Comment les initiatives environnementales saoudiennes rétablissent l’équilibre naturel

  • La Journée mondiale de l’environnement révème les progrès réalisés par l'Arabie saoudite pour porter le nombre de ses habitats protégés à 30% d’ici 2030
  • Des initiatives telles que l’Initiative verte saoudienne offrent une feuille de route pour la réhabilitation des espèces menacées et la protection des habitats vulnérables

DJEDDAH: Des siècles d’abus aux mains des hommes ont mis à l’épreuve le cycle naturel de biodiversité de la planète. En cette Journée mondiale de l’environnement, les gouvernements œuvrent afin de rétablir l’équilibre, y compris l’Arabie saoudite, un pays dont l’environnement naturel est l’un des plus rudes et des plus divers de la planète.

Presque tous les organismes vivent dans des environnements modifiés, à un degré ou un autre, par les activités humaines, causant la perte d’habitats, la mise en danger d’espèces, la pollution, etc.
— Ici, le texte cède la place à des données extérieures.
Purine and Pyrimidine Biosynthesis in Niabella aurantiaca DSM 17617
Subsystem of EMBL GEMs Niabella aurantiaca DSM 17617, a genome-scale metabolic model of Niabella aurantiaca DSM 17617. It holds 23 reactions and 22 genes.
The model file names no subsystems; reactions are grouped by the subsystem or pathway that their identifiers have in BiGG, VMH, KEGG or MetaCyc.

reaction | equation | compartment | EC | gene rule | PMID
ADSS: Adenylosuccinate synthase | L-Aspartate + GTP + IMP => N6-(1,2-Dicarboxyethyl)-AMP + GDP + 2 H+ + Phosphate | cytosol | 6.3.4.4 | WP_018626025.1 | -
ADSL1r: Adenylsuccinate lyase | N6-(1,2-Dicarboxyethyl)-AMP <=> AMP + Fumarate | cytosol | 4.3.2.2 | WP_018627544.1 | -
ADSL2r: Adenylosuccinate lyase | (S)-2-[5-Amino-1-(5-phospho-D-ribosyl)imidazole-4-carboxamido]succinate <=> 5-Amino-1-(5-Phospho-D-ribosyl)imidazole-4-carboxamide + Fumarate | cytosol | 4.3.2.2 | WP_018627544.1 | -
AICART: Phosphoribosylaminoimidazolecarboxamide formyltransferase | 10-Formyltetrahydrofolate + 5-Amino-1-(5-Phospho-D-ribosyl)imidazole-4-carboxamide <=> 5-Formamido-1-(5-phospho-D-ribosyl)imidazole-4-carboxamide + 5,6,7,8-Tetrahydrofolate | cytosol | 2.1.2.3 | WP_026309621.1 | -
IMPC: IMP cyclohydrolase | H2O + IMP <=> 5-Formamido-1-(5-phospho-D-ribosyl)imidazole-4-carboxamide | cytosol | 3.5.4.10 | WP_026309621.1 | -
GARFT: Phosphoribosylglycinamide formyltransferase | 10-Formyltetrahydrofolate + N1-(5-Phospho-D-ribosyl)glycinamide <=> N2-Formyl-N1-(5-phospho-D-ribosyl)glycinamide + H+ + 5,6,7,8-Tetrahydrofolate | cytosol | 2.1.2.2 | WP_018626970.1 | -
PRFGS: Phosphoribosylformylglycinamidine synthase | ATP + N2-Formyl-N1-(5-phospho-D-ribosyl)glycinamide + L-Glutamine + H2O => ADP + 2-(Formamido)-N1-(5-phospho-D-ribosyl)acetamidine + L-Glutamate + H+ + Phosphate | cytosol | 6.3.5.3 | WP_018631013.1 or WP_018631264.1 | -
PRAIS: Phosphoribosylaminoimidazole synthase | ATP + 2-(Formamido)-N1-(5-phospho-D-ribosyl)acetamidine => ADP + 5-amino-1-(5-phospho-D-ribosyl)imidazole + 2 H+ + Phosphate | cytosol | 6.3.3.1 | WP_018628043.1 | -
ASPCT: Aspartate carbamoyltransferase | L-Aspartate + Carbamoyl phosphate => N-Carbamoyl-L-aspartate + H+ + Phosphate | cytosol | 2.1.3.2 | WP_026309631.1 | -
DHORTS: Dihydroorotase | (S)-Dihydroorotate + H2O <=> N-Carbamoyl-L-aspartate + H+ | cytosol | 3.5.2.3 | WP_018628608.1 or WP_018630951.1 | -
CTPS2: CTP synthase (glutamine) | ATP + L-Glutamine + H2O + UTP => ADP + CTP + L-Glutamate + 2 H+ + Phosphate | cytosol | 6.3.4.2 | WP_018631016.1 | -
DHORD2: Dihydoorotic acid dehydrogenase (quinone8) | (S)-Dihydroorotate + Ubiquinone-8 => Orotate + Ubiquinol-8 | cytosol | - | WP_018628504.1 | -
ORPT: Orotate phosphoribosyltransferase | Orotidine 5'-phosphate + Diphosphate <=> Orotate + 5-Phospho-alpha-D-ribose 1-diphosphate | cytosol | 2.4.2.10 | WP_018628939.1 | -
GLUPRT: Glutamine phosphoribosyldiphosphate amidotransferase | L-Glutamine + H2O + 5-Phospho-alpha-D-ribose 1-diphosphate => L-Glutamate + Diphosphate + 5-Phospho-beta-D-ribosylamine | cytosol | 2.4.2.14 | WP_018630365.1 | -
PRAGSr: Phosphoribosylglycinamide synthase | ATP + Glycine + 5-Phospho-beta-D-ribosylamine <=> ADP + N1-(5-Phospho-D-ribosyl)glycinamide + H+ + Phosphate | cytosol | 6.3.4.13 | WP_026309886.1 | -
DHORD5: Dihydroorotic acid (menaquinone-8) | (S)-Dihydroorotate + Menaquinone 8 => Menaquinol 8 + Orotate | cytosol | - | WP_018628504.1 | -
DHORDi: Dihydoorotic acid dehydrogenase  irreversible | (S)-Dihydroorotate + O2 => Hydrogen peroxide + Orotate | cytosol | 1.3.99.11 | WP_018628504.1 | -
IMPD: IMP dehydrogenase | H2O + IMP + NAD+ => H+ + NADH + Xanthosine 5'-phosphate | cytosol | 1.1.1.205 | WP_018626160.1 or WP_026309892.1 | -
GMPS: GMP synthase | ATP + Ammonium + Xanthosine 5'-phosphate => AMP + GMP + 2 H+ + Diphosphate | cytosol | 6.3.5.2 | WP_018629037.1 or WP_018629735.1 | -
GK2: Guanylate kinase  GMPdATP | DATP + GMP <=> DADP + GDP | cytosol | 2.7.4.8 | WP_018627193.1 | -
GMPS2: GMP synthase | ATP + L-Glutamine + H2O + Xanthosine 5'-phosphate => AMP + L-Glutamate + GMP + 2 H+ + Diphosphate | cytosol | 6.3.5.2 | WP_018629037.1 or WP_018629735.1 | -
OMPDC: Orotidine-5'-phosphate decarboxylase | H+ + Orotidine 5'-phosphate => CO2 + UMP | cytosol | 4.1.1.23 | WP_018630896.1 | -
PRASCSi: Phosphoribosylaminoimidazolesuccinocarboxamide synthase | 5-amino-1-(5-phospho-D-ribosyl)imidazole-4-carboxylate + L-Aspartate + ATP => (S)-2-[5-Amino-1-(5-phospho-D-ribosyl)imidazole-4-carboxamido]succinate + ADP + H+ + Phosphate | cytosol | 6.3.2.6 | WP_018628044.1 | -
23. Phosphatidylserine syntase (n-C18:0) (PSSA180), EC 2.7.8.8
   CDP-1,2-dioctadecanoylglycerol + L-Serine -> CMP + H+ + Phosphatidylserine (dioctadecanoyl, n-C18:0)  (cytosol)
   Genes: WP_089908644.1

24. Phosphatidylserine decarboxylase (n-C18:0) (PSD180), EC 4.1.1.65
   H+ + Phosphatidylserine (dioctadecanoyl, n-C18:0) -> CO2 + Phosphatidylethanolamine (dioctadecanoyl, n-C18:0)  (cytosol)
   Genes: WP_089908648.1

25. Glycerophosphodiester phosphodiesterase (Glycerophosphoethanolamine) (GPDDA2), EC 3.1.4.46
   Sn-Glycero-3-phosphoethanolamine + H2O -> Ethanolamine + Glycerol 3-phosphate + H+  (cytosol)
   Genes: WP_089907629.1 or WP_089910182.1 or WP_089918663.1 or WP_089920914.1

26. Glycerol-3-phosphate acyltransferase (C12:0) (G3PAT120), EC 2.3.1.15
   Dodecanoyl-ACP (n-C12:0ACP) + Glycerol 3-phosphate -> 1-dodecanoyl-sn-glycerol 3-phosphate + Acyl carrier protein  (cytosol)

27. 1-tetradecanoyl-sn-glycerol 3-phosphate O-acyltransferase (n-C12:0) (AGPAT120), EC 2.3.1.51
   1-dodecanoyl-sn-glycerol 3-phosphate + Dodecanoyl-ACP (n-C12:0ACP) -> Acyl carrier protein + 1,2-didodecanoyl-sn-glycerol 3-phosphate  (cytosol)
   Genes: WP_089925476.1

28. Glycerol-3-phosphate acyltransferase (C14:0) (G3PAT140), EC 2.3.1.15
   Glycerol 3-phosphate + Myristoyl-ACP (n-C14:0ACP) -> 1-tetradecanoyl-sn-glycerol 3-phosphate + Acyl carrier protein  (cytosol)

29. 1-tetradecanoyl-sn-glycerol 3-phosphate O-acyltransferase (n-C14:0) (AGPAT140), EC 2.3.1.51
   1-tetradecanoyl-sn-glycerol 3-phosphate + Myristoyl-ACP (n-C14:0ACP) -> Acyl carrier protein + 1,2-ditetradecanoyl-sn-glycerol 3-phosphate  (cytosol)
   Genes: WP_089925476.1

30. Glycerol-3-phosphate acyltransferase (C16:0) (G3PAT160), EC 2.3.1.15
   Glycerol 3-phosphate + Palmitoyl-ACP (n-C16:0ACP) -> 1-hexadecanoyl-sn-glycerol 3-phosphate + Acyl carrier protein  (cytosol)

31. 1-hexadecanoyl-sn-glycerol 3-phosphate O-acyltransferase (n-C16:0) (AGPAT160), EC 2.3.1.51
   1-hexadecanoyl-sn-glycerol 3-phosphate + Palmitoyl-ACP (n-C16:0ACP) -> Acyl carrier protein + 1,2-dihexadecanoyl-sn-glycerol 3-phosphate  (cytosol)
   Genes: WP_089922924.1 or WP_089925476.1 or WP_089928392.1

32. CDP-diacylglycerol synthetase (n-C16:0) (DASYN160), EC 2.7.7.41
   CTP + H+ + 1,2-dihexadecanoyl-sn-glycerol 3-phosphate -> CDP-1,2-dihexadecanoylglycerol + Diphosphate  (cytosol)
   Genes: WP_089917397.1 or WP_089917539.1

33. CDPPT160
   CDP-1,2-dihexadecanoylglycerol + Myo-Inositol -> CMP + H+ + Phosphatidyl 1D myo inositol  (cytosol)
   Genes: WP_089913115.1

34. Phosphatidylglycerol synthase (n-C16:0) (PGSA160), EC 2.7.8.5
   CDP-1,2-dihexadecanoylglycerol + Glycerol 3-phosphate -> CMP + H+ + Phosphatidylglycerophosphate (dihexadecanoyl, n-C16:0)  (cytosol)
   Genes: WP_089913881.1 or WP_089917339.1

35. Phosphatidylserine syntase (n-C16:0) (PSSA160), EC 2.7.8.8
   CDP-1,2-dihexadecanoylglycerol + L-Serine -> CMP + H+ + Phosphatidylserine (dihexadecanoyl, n-C16:0)  (cytosol)
   Genes: WP_089908644.1

36. Phosphatidylserine decarboxylase (n-C16:0) (PSD160), EC 4.1.1.65
   H+ + Phosphatidylserine (dihexadecanoyl, n-C16:0) -> CO2 + Phosphatidylethanolamine (dihexadecanoyl, n-C16:0)  (cytosol)
   Genes: WP_089908648.1

37. Phosphatidate phosphatase (n-C16:0) (PAPA160), EC 3.1.3.4
   H2O + 1,2-dihexadecanoyl-sn-glycerol 3-phosphate -> 1,2-Diacyl-sn-glycerol (dihexadecanoyl, n-C16:0) + Phosphate  (cytosol)
   Genes: WP_089912311.1

38. Diacylglycerol kinase (n-C16:0) (DAGK160), EC 2.7.1.107
   1,2-Diacyl-sn-glycerol (dihexadecanoyl, n-C16:0) + ATP -> ADP + H+ + 1,2-dihexadecanoyl-sn-glycerol 3-phosphate  (cytosol)
   Genes: WP_089918989.1 or WP_089927043.1

39. Glycerol-3-phosphate acyltransferase (C16:1) (G3PAT161), EC 2.3.1.15
   Glycerol 3-phosphate + Cis-hexadec-9-enoyl-[acyl-carrier protein] (n-C16:1) -> 1-hexadec-9-enoyl-sn-glycerol 3-phosphate + Acyl carrier protein  (cytosol)

40. 1-hexadec-7-enoyl-sn-glycerol 3-phosphate O-acyltransferase (n-C16:1) (AGPAT161), EC 2.3.1.51
   1-hexadec-9-enoyl-sn-glycerol 3-phosphate + Cis-hexadec-9-enoyl-[acyl-carrier protein] (n-C16:1) -> Acyl carrier protein + 1,2-dihexadec-9-enoyl-sn-glycerol 3-phosphate  (cytosol)
   Genes: WP_089922924.1 or WP_089925476.1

Le rapport de l’Organisation des Nations unies pour l’alimentation et l’agriculture (FAO) sue les forêts du monde en 2022 indique qu’ «alors que la fenêtre d’action se rétrécit, et que la croissance de la population et les aspirations imposent de nouvelles demandes aux ressources physiques, il semble évident que les écosystèmes naturels sont des actifs vitaux qui doivent être restaurés, entretenus et gérés de manière durable».

Menée par le Programme des Nations unies pour l’environnement depuis sa création en 1973, la Journée mondiale de l’environnement, la plate-forme la plus influente en matière de sensibilisation à l’environnement, rappelle les problèmes et les défis auxquels le monde est confronté, et des millions de personnes s’engagent à protéger la planète.

La conservation, «l’entretien et la préservation des ressources naturelles» ne constituent pas un phénomène récent, bien qu’ils aient été négligés et ignorés jusqu’au XXIe siècle et jusqu’à ce que les dures réalités du changement climatique deviennent plus évidentes, faisant de l’élaboration de politiques environnementales une tâche de plus en plus urgente.

L’Initiative verte saoudienne (SGI), un plan national ambitieux visant à combattre le changement climatique, a été lancée en 2021 (Photo, SGI).

Ce défi s’est souvent avéré difficile à relever. Conscients des conséquences de l’inaction, des campagnes intenses et déterminées ont été menées pour faire avancer la tâche complexe consistant à définir des objectifs à long terme à une époque où la nature est agressée, pour publier des lignes directrices et des lois entraînant de profonds changements dans l’infrastructure environnementale et pour promouvoir la protection et la conservation de l’environnement.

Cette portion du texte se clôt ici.